Data items
= = =
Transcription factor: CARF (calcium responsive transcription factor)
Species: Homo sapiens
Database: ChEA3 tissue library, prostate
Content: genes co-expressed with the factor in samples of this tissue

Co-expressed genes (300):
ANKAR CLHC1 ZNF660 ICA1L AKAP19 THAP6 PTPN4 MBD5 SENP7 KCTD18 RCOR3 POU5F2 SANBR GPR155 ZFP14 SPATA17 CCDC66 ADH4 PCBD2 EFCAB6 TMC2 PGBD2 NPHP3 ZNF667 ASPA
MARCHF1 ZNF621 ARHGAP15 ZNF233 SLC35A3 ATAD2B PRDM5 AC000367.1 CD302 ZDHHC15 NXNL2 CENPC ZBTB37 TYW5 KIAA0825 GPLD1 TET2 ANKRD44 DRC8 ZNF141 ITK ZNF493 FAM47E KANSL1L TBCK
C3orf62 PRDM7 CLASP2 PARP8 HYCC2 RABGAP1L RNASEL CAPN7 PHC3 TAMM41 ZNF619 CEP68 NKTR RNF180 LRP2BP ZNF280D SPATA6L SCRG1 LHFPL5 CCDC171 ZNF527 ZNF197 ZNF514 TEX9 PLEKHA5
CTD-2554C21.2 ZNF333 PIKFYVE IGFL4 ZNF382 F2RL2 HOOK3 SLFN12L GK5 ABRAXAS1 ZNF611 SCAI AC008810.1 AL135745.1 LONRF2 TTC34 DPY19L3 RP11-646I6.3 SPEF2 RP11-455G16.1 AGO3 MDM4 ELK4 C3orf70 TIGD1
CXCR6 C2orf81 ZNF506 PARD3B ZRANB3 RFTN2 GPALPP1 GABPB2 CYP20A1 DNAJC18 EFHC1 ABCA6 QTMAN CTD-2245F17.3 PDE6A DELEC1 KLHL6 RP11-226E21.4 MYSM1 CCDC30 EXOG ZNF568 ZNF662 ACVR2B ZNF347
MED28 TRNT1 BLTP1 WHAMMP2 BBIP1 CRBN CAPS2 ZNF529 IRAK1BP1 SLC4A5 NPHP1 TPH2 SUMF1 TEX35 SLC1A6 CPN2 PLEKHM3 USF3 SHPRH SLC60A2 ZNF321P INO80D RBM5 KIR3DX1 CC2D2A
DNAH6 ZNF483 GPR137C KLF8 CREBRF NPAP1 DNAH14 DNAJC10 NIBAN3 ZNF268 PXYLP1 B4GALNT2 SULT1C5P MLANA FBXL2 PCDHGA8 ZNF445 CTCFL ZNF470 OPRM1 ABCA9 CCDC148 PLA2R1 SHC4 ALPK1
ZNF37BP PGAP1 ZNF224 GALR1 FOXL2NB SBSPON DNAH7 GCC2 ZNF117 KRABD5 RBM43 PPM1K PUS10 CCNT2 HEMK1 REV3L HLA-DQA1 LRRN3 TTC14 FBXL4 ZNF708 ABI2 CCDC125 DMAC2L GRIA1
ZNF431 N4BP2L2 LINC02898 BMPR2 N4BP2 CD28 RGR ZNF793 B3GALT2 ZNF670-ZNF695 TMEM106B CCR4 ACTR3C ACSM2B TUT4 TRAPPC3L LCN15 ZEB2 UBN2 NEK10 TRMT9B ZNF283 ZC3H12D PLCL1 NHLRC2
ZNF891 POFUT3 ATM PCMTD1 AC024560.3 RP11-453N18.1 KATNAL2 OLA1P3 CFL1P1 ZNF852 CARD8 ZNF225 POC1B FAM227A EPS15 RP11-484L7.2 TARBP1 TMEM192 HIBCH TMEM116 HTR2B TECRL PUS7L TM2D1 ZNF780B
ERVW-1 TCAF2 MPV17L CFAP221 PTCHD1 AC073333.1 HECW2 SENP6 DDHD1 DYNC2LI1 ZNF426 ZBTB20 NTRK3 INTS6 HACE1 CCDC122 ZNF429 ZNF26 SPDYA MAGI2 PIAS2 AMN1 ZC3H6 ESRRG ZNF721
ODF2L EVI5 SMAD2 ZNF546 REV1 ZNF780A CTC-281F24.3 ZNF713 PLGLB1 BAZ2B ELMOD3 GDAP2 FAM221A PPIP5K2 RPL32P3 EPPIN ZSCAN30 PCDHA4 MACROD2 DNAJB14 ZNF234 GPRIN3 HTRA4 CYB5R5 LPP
= = =
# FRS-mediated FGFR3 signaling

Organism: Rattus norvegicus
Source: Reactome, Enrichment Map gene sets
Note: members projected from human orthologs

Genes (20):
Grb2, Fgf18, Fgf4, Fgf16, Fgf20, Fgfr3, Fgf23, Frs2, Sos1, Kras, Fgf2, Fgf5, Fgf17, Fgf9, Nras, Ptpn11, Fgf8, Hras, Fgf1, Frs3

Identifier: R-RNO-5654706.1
= = =
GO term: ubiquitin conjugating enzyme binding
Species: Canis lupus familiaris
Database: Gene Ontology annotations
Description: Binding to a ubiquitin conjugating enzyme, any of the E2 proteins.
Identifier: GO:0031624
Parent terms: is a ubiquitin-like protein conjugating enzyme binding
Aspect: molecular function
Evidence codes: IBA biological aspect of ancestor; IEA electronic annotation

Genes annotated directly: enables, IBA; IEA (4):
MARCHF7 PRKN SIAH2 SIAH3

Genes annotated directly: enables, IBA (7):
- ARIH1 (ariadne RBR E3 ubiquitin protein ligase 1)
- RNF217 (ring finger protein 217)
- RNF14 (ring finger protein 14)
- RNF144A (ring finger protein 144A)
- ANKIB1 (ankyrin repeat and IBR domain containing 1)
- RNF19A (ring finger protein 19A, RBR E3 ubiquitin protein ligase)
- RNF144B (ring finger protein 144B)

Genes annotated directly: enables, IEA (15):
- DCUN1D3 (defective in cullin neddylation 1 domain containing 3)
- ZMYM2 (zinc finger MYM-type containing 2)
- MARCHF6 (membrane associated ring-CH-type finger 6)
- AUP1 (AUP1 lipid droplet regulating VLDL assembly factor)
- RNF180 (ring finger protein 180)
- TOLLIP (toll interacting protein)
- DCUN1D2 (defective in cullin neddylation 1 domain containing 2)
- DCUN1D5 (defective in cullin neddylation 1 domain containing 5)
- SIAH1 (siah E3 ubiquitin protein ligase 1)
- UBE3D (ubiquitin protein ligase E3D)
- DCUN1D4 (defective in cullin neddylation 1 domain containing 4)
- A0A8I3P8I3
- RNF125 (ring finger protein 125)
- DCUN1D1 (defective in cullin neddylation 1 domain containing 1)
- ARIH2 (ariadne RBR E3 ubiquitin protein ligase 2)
= = =
WHAT IS NEEDED –
Across the data above, how many lines include the word "Database"? Give only the count.

ANSWER TO THIS TASK –
2